Brief:
Both the line with "Rhea 19453, 19454;" and the line with "5. Asparagine synthase" in the records below must appear in the output, along with every line between them, exactly and with nothing added.

Data records:
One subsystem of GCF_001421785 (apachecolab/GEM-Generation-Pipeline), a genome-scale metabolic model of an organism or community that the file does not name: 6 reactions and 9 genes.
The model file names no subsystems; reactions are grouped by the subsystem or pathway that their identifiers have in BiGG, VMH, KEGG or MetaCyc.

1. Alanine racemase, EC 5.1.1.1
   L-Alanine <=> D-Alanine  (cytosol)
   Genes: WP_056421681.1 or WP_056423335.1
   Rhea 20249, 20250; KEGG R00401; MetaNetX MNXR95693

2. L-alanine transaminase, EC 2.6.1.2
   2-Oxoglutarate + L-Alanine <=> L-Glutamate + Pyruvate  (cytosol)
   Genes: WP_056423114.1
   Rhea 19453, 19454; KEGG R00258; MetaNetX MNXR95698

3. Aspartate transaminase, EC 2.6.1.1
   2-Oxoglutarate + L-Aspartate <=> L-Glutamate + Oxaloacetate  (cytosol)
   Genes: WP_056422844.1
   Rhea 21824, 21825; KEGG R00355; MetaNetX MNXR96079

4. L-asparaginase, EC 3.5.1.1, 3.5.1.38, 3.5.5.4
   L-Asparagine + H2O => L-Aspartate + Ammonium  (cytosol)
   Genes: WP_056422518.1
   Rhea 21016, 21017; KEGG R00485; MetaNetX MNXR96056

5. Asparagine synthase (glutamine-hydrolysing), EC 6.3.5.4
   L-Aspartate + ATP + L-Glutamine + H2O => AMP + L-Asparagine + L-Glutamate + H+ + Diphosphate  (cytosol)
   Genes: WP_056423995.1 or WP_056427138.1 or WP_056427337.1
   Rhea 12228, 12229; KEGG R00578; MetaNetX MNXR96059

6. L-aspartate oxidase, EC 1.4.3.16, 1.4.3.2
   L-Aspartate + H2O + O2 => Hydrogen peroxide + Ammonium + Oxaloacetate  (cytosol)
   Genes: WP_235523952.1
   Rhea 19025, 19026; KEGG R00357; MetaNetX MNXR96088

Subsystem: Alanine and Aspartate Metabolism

...

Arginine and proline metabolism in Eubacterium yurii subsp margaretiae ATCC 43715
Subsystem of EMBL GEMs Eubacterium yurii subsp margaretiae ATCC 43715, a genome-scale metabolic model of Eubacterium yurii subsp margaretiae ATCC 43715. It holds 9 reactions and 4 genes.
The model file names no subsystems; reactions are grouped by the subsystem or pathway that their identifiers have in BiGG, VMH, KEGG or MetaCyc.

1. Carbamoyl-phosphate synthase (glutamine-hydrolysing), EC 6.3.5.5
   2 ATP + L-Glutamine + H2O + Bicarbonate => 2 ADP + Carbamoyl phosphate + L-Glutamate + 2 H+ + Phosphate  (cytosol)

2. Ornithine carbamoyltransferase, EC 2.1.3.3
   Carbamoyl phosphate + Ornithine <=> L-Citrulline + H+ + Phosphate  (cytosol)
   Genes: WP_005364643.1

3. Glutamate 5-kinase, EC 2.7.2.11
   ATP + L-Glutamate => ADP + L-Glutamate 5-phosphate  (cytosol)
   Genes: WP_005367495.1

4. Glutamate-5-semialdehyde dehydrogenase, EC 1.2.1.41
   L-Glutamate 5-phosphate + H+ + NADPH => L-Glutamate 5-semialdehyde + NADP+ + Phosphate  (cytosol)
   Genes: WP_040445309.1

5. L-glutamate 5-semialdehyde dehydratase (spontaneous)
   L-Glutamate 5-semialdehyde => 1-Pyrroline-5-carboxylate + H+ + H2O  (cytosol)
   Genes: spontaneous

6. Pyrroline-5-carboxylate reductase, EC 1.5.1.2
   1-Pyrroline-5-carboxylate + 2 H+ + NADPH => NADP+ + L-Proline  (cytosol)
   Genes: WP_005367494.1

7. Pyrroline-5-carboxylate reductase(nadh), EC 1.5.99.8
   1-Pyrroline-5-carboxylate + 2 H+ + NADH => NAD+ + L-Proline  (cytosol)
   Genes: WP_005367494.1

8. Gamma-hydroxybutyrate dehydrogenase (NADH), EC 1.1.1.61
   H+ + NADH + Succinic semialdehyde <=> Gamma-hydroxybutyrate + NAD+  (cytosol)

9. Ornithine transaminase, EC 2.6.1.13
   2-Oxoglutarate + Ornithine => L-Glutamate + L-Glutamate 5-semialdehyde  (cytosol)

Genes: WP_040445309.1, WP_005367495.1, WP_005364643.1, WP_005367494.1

==

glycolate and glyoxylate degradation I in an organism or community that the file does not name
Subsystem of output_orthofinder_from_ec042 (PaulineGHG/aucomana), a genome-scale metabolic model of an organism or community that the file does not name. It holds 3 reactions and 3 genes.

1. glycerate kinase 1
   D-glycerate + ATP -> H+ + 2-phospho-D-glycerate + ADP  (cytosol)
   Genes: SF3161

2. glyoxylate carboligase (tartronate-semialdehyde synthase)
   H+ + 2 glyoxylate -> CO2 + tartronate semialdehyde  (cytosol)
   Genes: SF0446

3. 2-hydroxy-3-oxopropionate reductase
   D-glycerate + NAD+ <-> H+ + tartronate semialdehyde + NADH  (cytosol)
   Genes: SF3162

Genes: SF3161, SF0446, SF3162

Response below:
   Rhea 19453, 19454; KEGG R00258; MetaNetX MNXR95698

3. Aspartate transaminase, EC 2.6.1.1
   2-Oxoglutarate + L-Aspartate <=> L-Glutamate + Oxaloacetate  (cytosol)
   Genes: WP_056422844.1
   Rhea 21824, 21825; KEGG R00355; MetaNetX MNXR96079

4. L-asparaginase, EC 3.5.1.1, 3.5.1.38, 3.5.5.4
   L-Asparagine + H2O => L-Aspartate + Ammonium  (cytosol)
   Genes: WP_056422518.1
   Rhea 21016, 21017; KEGG R00485; MetaNetX MNXR96056

5. Asparagine synthase (glutamine-hydrolysing), EC 6.3.5.4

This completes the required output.